Show me each line of the listing below where the word "Organism" appears.

RECORDS SUPPLIED ▸
□ □ □ □
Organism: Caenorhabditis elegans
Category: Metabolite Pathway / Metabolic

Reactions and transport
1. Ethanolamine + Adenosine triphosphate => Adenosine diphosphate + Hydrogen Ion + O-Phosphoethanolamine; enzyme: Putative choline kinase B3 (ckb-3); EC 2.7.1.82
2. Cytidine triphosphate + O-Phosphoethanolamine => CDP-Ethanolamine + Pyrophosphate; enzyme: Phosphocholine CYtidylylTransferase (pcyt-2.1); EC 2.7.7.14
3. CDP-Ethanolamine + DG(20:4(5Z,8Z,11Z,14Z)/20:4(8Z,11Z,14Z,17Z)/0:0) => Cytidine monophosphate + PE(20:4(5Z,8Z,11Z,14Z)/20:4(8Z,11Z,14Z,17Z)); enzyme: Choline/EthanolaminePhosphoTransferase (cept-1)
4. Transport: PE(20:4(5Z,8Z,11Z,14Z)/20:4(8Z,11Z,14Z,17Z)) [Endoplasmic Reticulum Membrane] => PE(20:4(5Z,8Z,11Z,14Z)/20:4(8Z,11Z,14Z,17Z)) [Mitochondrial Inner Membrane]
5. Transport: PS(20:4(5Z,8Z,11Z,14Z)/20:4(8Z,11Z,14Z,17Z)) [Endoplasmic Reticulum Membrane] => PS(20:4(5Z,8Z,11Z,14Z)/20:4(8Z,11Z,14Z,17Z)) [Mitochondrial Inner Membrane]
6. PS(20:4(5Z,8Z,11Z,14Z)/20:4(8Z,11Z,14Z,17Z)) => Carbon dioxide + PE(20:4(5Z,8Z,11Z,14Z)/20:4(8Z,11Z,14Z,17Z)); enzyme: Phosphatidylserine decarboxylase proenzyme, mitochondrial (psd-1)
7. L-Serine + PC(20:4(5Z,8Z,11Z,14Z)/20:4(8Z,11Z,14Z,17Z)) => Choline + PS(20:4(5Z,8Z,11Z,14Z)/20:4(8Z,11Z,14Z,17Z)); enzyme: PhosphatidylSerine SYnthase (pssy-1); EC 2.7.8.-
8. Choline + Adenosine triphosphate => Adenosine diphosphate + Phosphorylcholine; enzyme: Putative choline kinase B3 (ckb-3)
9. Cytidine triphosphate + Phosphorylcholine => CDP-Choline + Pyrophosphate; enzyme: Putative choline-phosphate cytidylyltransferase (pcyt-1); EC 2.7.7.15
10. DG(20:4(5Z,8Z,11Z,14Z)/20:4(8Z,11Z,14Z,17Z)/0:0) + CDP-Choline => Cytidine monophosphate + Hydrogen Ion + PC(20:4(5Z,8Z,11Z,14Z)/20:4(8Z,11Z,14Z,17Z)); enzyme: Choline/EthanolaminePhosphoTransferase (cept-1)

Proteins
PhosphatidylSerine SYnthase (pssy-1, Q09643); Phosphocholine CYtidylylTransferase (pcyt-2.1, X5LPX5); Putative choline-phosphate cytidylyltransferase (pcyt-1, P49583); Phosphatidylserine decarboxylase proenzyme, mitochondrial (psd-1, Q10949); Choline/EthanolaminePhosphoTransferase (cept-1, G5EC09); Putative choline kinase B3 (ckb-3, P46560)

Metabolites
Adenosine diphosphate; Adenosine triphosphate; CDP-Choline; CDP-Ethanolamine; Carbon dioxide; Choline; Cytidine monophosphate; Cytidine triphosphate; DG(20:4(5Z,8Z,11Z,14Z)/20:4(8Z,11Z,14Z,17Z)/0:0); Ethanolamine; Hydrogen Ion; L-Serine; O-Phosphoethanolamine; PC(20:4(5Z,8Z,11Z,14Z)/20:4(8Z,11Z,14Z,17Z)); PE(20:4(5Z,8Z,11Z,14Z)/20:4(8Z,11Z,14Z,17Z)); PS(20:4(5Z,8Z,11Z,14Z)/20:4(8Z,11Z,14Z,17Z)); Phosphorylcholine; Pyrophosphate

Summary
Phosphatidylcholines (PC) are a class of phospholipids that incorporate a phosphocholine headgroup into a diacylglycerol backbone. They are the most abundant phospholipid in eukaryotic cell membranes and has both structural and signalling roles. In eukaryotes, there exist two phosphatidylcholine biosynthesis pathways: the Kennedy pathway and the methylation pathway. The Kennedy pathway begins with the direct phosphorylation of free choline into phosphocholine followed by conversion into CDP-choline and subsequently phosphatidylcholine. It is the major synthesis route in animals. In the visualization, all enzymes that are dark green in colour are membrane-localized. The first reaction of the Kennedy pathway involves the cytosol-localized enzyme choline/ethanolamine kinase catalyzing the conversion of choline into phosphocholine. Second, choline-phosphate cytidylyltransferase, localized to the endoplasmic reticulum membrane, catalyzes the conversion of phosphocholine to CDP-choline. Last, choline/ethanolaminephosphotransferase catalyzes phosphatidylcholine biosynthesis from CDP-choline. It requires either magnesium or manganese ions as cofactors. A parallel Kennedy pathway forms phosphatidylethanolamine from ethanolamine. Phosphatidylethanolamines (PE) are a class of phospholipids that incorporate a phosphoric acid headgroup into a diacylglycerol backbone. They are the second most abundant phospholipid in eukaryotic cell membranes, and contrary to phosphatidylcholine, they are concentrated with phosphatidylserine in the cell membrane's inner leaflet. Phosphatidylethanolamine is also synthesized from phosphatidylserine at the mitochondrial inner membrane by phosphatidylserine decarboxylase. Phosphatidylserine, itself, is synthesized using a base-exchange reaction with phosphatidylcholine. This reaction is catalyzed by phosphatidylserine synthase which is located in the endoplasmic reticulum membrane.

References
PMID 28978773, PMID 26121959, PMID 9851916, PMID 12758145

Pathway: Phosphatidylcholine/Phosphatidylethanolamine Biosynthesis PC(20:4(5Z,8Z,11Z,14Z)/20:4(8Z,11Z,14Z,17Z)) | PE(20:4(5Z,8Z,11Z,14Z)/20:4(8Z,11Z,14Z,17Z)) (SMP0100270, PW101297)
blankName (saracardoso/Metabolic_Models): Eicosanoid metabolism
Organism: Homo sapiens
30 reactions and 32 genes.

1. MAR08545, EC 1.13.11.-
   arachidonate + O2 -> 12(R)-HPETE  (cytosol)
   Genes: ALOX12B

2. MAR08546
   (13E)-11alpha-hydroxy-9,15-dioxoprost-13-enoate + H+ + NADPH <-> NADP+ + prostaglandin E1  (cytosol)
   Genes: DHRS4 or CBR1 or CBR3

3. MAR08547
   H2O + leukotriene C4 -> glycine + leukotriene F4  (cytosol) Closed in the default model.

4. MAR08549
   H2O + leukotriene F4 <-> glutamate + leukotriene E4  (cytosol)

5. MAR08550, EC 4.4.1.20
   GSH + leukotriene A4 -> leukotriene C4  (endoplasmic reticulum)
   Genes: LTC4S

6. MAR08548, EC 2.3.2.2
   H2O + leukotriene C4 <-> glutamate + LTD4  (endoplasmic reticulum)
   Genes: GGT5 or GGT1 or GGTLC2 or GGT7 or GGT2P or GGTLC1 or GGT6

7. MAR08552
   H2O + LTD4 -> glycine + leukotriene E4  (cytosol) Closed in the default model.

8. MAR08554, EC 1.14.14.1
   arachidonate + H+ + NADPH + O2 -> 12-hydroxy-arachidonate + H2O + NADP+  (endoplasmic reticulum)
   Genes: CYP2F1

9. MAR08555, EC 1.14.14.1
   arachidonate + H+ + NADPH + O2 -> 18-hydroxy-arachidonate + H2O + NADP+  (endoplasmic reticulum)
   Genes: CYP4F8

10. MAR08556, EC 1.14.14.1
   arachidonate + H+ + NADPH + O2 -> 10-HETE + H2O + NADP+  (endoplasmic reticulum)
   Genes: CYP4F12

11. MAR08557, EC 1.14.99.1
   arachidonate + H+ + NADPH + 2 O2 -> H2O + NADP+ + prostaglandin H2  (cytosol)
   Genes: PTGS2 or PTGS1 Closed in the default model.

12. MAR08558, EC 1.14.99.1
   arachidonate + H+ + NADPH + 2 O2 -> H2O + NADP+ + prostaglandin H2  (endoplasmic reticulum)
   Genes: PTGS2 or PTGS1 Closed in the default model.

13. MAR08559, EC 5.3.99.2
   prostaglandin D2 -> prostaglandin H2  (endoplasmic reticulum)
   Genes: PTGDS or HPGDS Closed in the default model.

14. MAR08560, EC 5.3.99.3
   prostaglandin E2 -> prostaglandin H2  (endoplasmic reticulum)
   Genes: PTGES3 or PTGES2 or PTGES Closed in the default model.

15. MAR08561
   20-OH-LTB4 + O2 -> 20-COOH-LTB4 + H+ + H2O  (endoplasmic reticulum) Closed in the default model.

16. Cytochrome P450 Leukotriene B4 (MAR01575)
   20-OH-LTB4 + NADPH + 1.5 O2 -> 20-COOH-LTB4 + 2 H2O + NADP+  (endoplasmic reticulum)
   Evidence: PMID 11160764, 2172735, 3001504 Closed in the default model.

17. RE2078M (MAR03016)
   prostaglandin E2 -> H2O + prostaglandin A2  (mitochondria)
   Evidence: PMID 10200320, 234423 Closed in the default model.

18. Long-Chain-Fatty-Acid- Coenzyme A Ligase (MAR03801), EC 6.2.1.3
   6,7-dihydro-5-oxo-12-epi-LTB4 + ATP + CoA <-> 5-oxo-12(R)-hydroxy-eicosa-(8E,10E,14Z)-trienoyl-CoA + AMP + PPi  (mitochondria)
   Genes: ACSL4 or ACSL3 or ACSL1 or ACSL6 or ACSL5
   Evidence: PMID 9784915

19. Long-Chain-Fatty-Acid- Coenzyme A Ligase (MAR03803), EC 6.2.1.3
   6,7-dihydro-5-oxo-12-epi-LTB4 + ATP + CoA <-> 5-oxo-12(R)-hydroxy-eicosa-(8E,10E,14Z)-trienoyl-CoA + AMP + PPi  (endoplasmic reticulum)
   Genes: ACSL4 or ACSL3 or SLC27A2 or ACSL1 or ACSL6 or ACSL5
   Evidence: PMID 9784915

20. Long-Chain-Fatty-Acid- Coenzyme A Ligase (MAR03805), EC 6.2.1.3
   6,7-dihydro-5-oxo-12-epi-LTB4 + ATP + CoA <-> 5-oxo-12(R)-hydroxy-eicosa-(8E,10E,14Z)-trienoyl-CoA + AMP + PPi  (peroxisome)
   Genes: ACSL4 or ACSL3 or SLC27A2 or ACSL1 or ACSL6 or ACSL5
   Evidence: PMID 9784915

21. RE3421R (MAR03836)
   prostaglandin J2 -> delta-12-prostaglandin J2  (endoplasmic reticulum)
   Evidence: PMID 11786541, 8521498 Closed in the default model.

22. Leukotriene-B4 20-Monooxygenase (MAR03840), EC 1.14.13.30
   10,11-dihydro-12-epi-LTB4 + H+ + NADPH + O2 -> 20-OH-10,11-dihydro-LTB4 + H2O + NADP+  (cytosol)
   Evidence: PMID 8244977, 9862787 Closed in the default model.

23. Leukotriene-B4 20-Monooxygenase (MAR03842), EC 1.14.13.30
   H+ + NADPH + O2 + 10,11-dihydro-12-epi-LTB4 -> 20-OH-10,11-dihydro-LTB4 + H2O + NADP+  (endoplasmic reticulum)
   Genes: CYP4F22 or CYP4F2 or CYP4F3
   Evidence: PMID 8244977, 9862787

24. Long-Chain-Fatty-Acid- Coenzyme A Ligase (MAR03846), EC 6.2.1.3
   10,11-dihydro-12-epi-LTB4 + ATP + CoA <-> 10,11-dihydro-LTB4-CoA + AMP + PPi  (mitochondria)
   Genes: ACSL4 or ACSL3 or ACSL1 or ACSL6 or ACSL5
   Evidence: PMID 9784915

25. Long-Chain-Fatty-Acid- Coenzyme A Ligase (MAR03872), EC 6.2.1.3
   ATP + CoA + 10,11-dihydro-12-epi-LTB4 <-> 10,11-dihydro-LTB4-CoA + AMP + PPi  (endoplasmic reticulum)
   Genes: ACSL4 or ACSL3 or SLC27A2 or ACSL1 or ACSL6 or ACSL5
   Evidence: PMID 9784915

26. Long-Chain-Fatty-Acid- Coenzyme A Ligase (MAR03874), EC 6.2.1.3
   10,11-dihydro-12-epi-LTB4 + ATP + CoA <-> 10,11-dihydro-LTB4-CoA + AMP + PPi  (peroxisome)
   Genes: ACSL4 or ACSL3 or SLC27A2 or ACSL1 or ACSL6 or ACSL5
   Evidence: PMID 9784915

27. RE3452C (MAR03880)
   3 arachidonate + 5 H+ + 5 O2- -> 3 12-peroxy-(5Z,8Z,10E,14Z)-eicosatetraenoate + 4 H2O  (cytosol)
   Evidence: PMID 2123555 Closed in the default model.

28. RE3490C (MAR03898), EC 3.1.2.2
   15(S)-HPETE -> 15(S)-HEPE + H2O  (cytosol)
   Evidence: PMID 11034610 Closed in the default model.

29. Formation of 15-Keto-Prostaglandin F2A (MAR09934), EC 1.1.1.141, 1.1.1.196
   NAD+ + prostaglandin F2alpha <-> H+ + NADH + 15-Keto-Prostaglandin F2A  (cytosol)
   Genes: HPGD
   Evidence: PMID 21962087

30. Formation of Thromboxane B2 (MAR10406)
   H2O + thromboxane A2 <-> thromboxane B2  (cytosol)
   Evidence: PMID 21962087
□ □ □ □
EXERCISE RESULT ▸
Organism: Caenorhabditis elegans
Organism: Homo sapiens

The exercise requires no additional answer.